Los bajos niveles de agua en el río Danubio están amenazando la generación de electricidad interna y las importaciones de combustible crítico de Serbia, lo que lleva al país a las filas de las naciones europeas que sufren de perturbaciones energéticas relacionadas con el calor.

Las entradas de agua extremadamente bajas han obligado a la empresa estatal de servicios públicos, la Industria de Energía Eléctrica de Serbia (EPS), a reducir la generación de energía eléctrica en las enormes centrales hidroeléctricas Đerdap. Como informó Balcan Insight, mientras que el Director de EPS, Dušan Živković, insistió en que el suministro de electricidad permanece temporalmente estable, la persistente falta de lluvias y la nieve invernal baja en los Alpes siguen destacando la red nacional.

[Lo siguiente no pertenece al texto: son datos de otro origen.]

[Further reactions]
* L-2-Amino-6-oxoheptanedioate => meso-2,6-Diaminoheptanedioate. meso-2,6-Diaminoheptanedioate + NADP+ + H2O <=> L-2-Amino-6-oxoheptanedioate + Ammonia + NADPH + H+ (R02755, EC 1.4.1.16). Catalysed by diaminopimelate dehydrogenase: C624_12875.
* L-Threonine => 2-Oxobutanoate. L-Threonine <=> 2-Oxobutanoate + Ammonia (R00996, EC 4.3.1.19). Catalysed by threonine dehydratase: C624_10285.
* L-Methionine => S-Adenosyl-L-methionine. Orthophosphate + Diphosphate + S-Adenosyl-L-methionine <=> ATP + L-Methionine + H2O (R00177, EC 2.5.1.6). Catalysed by S-adenosylmethionine synthetase: C624_08770.
* S-Adenosyl-L-homocysteine => S-Ribosyl-L-homocysteine. S-Adenosyl-L-homocysteine + H2O <=> S-Ribosyl-L-homocysteine + Adenine (R00194, EC 3.2.2.9). Catalysed by adenosylhomocysteine nucleosidase: C624_13715.
* O-Phospho-L-homoserine => L-Threonine. O-Phospho-L-homoserine + H2O <=> L-Threonine + Orthophosphate (R01466, EC 4.2.3.1). Catalysed by threonine synthase: C624_10755.
* L-Arogenate => L-Phenylalanine. L-Arogenate <=> L-Phenylalanine + H2O + CO2 (R00691, EC 4.2.1.51). Catalysed by prephenate dehydratase: C624_14210.
* D-Ribose 5-phosphate => 5-Phospho-alpha-D-ribose 1-diphosphate. ATP + D-Ribose 5-phosphate <=> AMP + 5-Phospho-alpha-D-ribose 1-diphosphate (R01049, EC 2.7.6.1). Catalysed by ribose-phosphate pyrophosphokinase: C624_05560.
* Pyruvate => Oxaloacetate. ATP + Pyruvate + HCO3- <=> ADP + Orthophosphate + Oxaloacetate (R00344, EC 6.4.1.1). Catalysed by pyruvate carboxylase: C624_04265.
* 3-Methyl-2-oxobutanoic acid => alpha-Isopropylmalate. alpha-Isopropylmalate + CoA <=> Acetyl-CoA + 3-Methyl-2-oxobutanoic acid + H2O (R01213, EC 2.3.3.13). Catalysed by 2-isopropylmalate synthase: C624_01575.
* alpha-Isopropylmalate => (2R,3S)-3-Isopropylmalate. (2R,3S)-3-Isopropylmalate <=> alpha-Isopropylmalate (R10170, EC 4.2.1.33). Catalysed by 3-isopropylmalate/(R)-2-methylmalate dehydratase large subunit: C624_07385; 3-isopropylmalate/(R)-2-methylmalate dehydratase small subunit: leuD.
* (2R,3S)-3-Isopropylmalate => 4-Methyl-2-oxopentanoate. (2R,3S)-3-Isopropylmalate + NAD+ <=> 4-Methyl-2-oxopentanoate + CO2 + NADH + H+ (R10052, EC 1.1.1.85). Catalysed by 3-isopropylmalate dehydrogenase: C624_07265.
* L-Aspartate => L-Asparagine. ATP + L-Aspartate + L-Glutamine + H2O <=> AMP + Diphosphate + L-Asparagine + L-Glutamate (R00578, EC 6.3.5.4). Catalysed by asparagine synthase (glutamine-hydrolysing): C624_10635.
* L-Glutamate => L-Glutamine. ATP + L-Glutamate + Ammonia <=> ADP + Orthophosphate + L-Glutamine (R00253, EC 6.3.1.2). Catalysed by glutamine synthetase: C624_10725, C624_10790.
* L-Glutamine => L-Glutamate. 2 L-Glutamate + NADP+ <=> L-Glutamine + 2-Oxoglutarate + NADPH + H+ (R00114, EC 1.4.1.13). Catalysed by glutamate synthase (NADPH) large chain: C624_01270; glutamate synthase (NADPH) small chain: gltD (C624_01275).
* Glycine <=> L-Serine. 5,10-Methylenetetrahydrofolate + Glycine + H2O <=> Tetrahydrofolate + L-Serine (R00945, EC 2.1.2.1). Catalysed by glycine hydroxymethyltransferase: glyA (C624_05790).
* L-Serine => Pyruvate. L-Serine <=> Pyruvate + Ammonia (R00220, EC 4.3.1.17, 4.3.1.19). Catalysed by L-serine dehydratase: C624_08975; threonine dehydratase: C624_10285.
* 2-Oxoglutarate <=> L-Glutamate. L-Alanine + 2-Oxoglutarate <=> Pyruvate + L-Glutamate (R00258, EC 2.6.1.2). Catalysed by alanine-synthesizing transaminase: C624_13945.
* (S)-1-Pyrroline-5-carboxylate => L-Proline. L-Proline + NAD+ <=> (S)-1-Pyrroline-5-carboxylate + NADH + H+ (R01248, EC 1.5.1.2). Catalysed by pyrroline-5-carboxylate reductase: C624_02415.
* O-Phospho-L-serine => L-Cysteine. O-Phospho-L-serine + Hydrogen sulfide <=> L-Cysteine + Orthophosphate (R07274, EC 2.5.1.47). Catalysed by cysteine synthase: C624_12575.
* L-Histidinol => L-Histidine. L-Histidinol + 2 NAD+ + H2O <=> L-Histidine + 2 NADH + 2 H+ (R01158, EC 1.1.1.23). Catalysed by histidinol dehydrogenase: hisD.
* L-Leucine <=> 4-Methyl-2-oxopentanoate. L-Leucine + 2-Oxoglutarate <=> 4-Methyl-2-oxopentanoate + L-Glutamate (R01090, EC 2.6.1.42). Catalysed by branched-chain amino acid aminotransferase: C624_10670.

This pathway is Biosynthesis of amino acids - Corynebacterium glutamicum SCgG1.
KEGG pathway cgs01230
Class: Pathway map

This map presents a modular architecture of the biosynthesis pathways of twenty amino acids, which may be viewed as consisting of the core part and its extensions. The core part is the KEGG module for conversion of three-carbon compounds from glyceraldehyde-3P to pyruvate, together with the pathways around serine and glycine. This KEGG module is the most conserved one in the KEGG MODULE database and is found in almost all the completely sequenced genomes. The extensions are the pathways containing the reaction modules RM001, RM033, RM032, and RM002 for biosynthesis of branched-chain amino acids (left) and basic amino acids (bottom), and the pathways for biosynthesis of histidine and aromatic amino acids (top right). It is interesting to note that the so-called essential amino acids that cannot be synthesized in human and other organisms generally appear in these extensions. Furthermore, the bottom extension of basic amino acids appears to be most divergent containing multiple pathways for lysine biosynthesis and multiple gene sets for arginine biosynthesis.

[Modules complete in this genome]
* Lysine biosynthesis, DAP dehydrogenase pathway, aspartate => lysine (M00526)
* Valine/isoleucine biosynthesis, pyruvate => valine / 2-oxobutanoate => isoleucine (M00019)
* Serine biosynthesis, glycerate-3P => serine (M00020)
* Cysteine biosynthesis, serine => cysteine (M00021)
* Shikimate pathway, phosphoenolpyruvate + erythrose-4P => chorismate (M00022)
* Tryptophan biosynthesis, chorismate => tryptophan (M00023)
* Histidine biosynthesis, PRPP => histidine (M00026)
* Ornithine biosynthesis, glutamate => ornithine (M00028)
* Citrate cycle, first carbon oxidation, oxaloacetate => 2-oxoglutarate (M00010)
* Glycolysis, core module involving three-carbon compounds (M00002)
* PRPP biosynthesis, ribose-5P => PRPP (M00005)
* Pentose phosphate pathway, non-oxidative phase, fructose-6P => ribose-5P (M00007)
* Proline biosynthesis, glutamate => proline (M00015)
* Lysine biosynthesis, succinyl-DAP pathway, aspartate => lysine (M00016)
* Methionine biosynthesis, aspartate => homoserine => methionine (M00017)
* Threonine biosynthesis, aspartate => homoserine => threonine (M00018)
* Isoleucine biosynthesis, threonine => 2-oxobutanoate => isoleucine (M00570)
* Leucine biosynthesis, 2-oxoisovalerate => 2-oxoisocaproate (M00432)
* Arginine biosynthesis, ornithine => arginine (M00844)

La crisis ambiental también ha perturbado gravemente las rutas de importación de energía de Serbia a lo largo del Danubio, que sirve de importante corredor de tránsito comercial. Los bajos niveles de agua han dejado embarcaciones y pontones varados en tierra seca, deteniendo el transporte fluvial de productos esenciales del petróleo. Se esperaba que más de la mitad de las 39.000 toneladas de diésel programadas para la importación en agosto llegaran por el río, pero estas entregas ahora son muy inciertas. En respuesta, el miércoles el Ministro de Minería y Energía Dubravka Đedović Handanović se reunió con los principales representantes del petróleo para organizar el transporte ferroviario alternativo y asegurar canales de suministro doméstico.

Para mitigar la amenaza de la escasez aguda de combustible y mantener en funcionamiento el sector energético nacional, el Gobierno de Serbia ha aplicado medidas estrictas de emergencia. La industria petrolera de Serbia (NIS) anunció que liberará aproximadamente 23.000 toneladas de sus reservas de combustible operacional a otras compañías petroleras nacionales mientras aumenta el procesamiento diario del petróleo crudo. Además, el Gobierno ha prorrogado las exportaciones de combustible hasta finales de agosto.

Estas medidas de protección ponen de relieve los crecientes desafíos que enfrentan los gobiernos del sur de Europa a medida que las perturbaciones relacionadas con el clima amenazan cada vez más la infraestructura civil básica.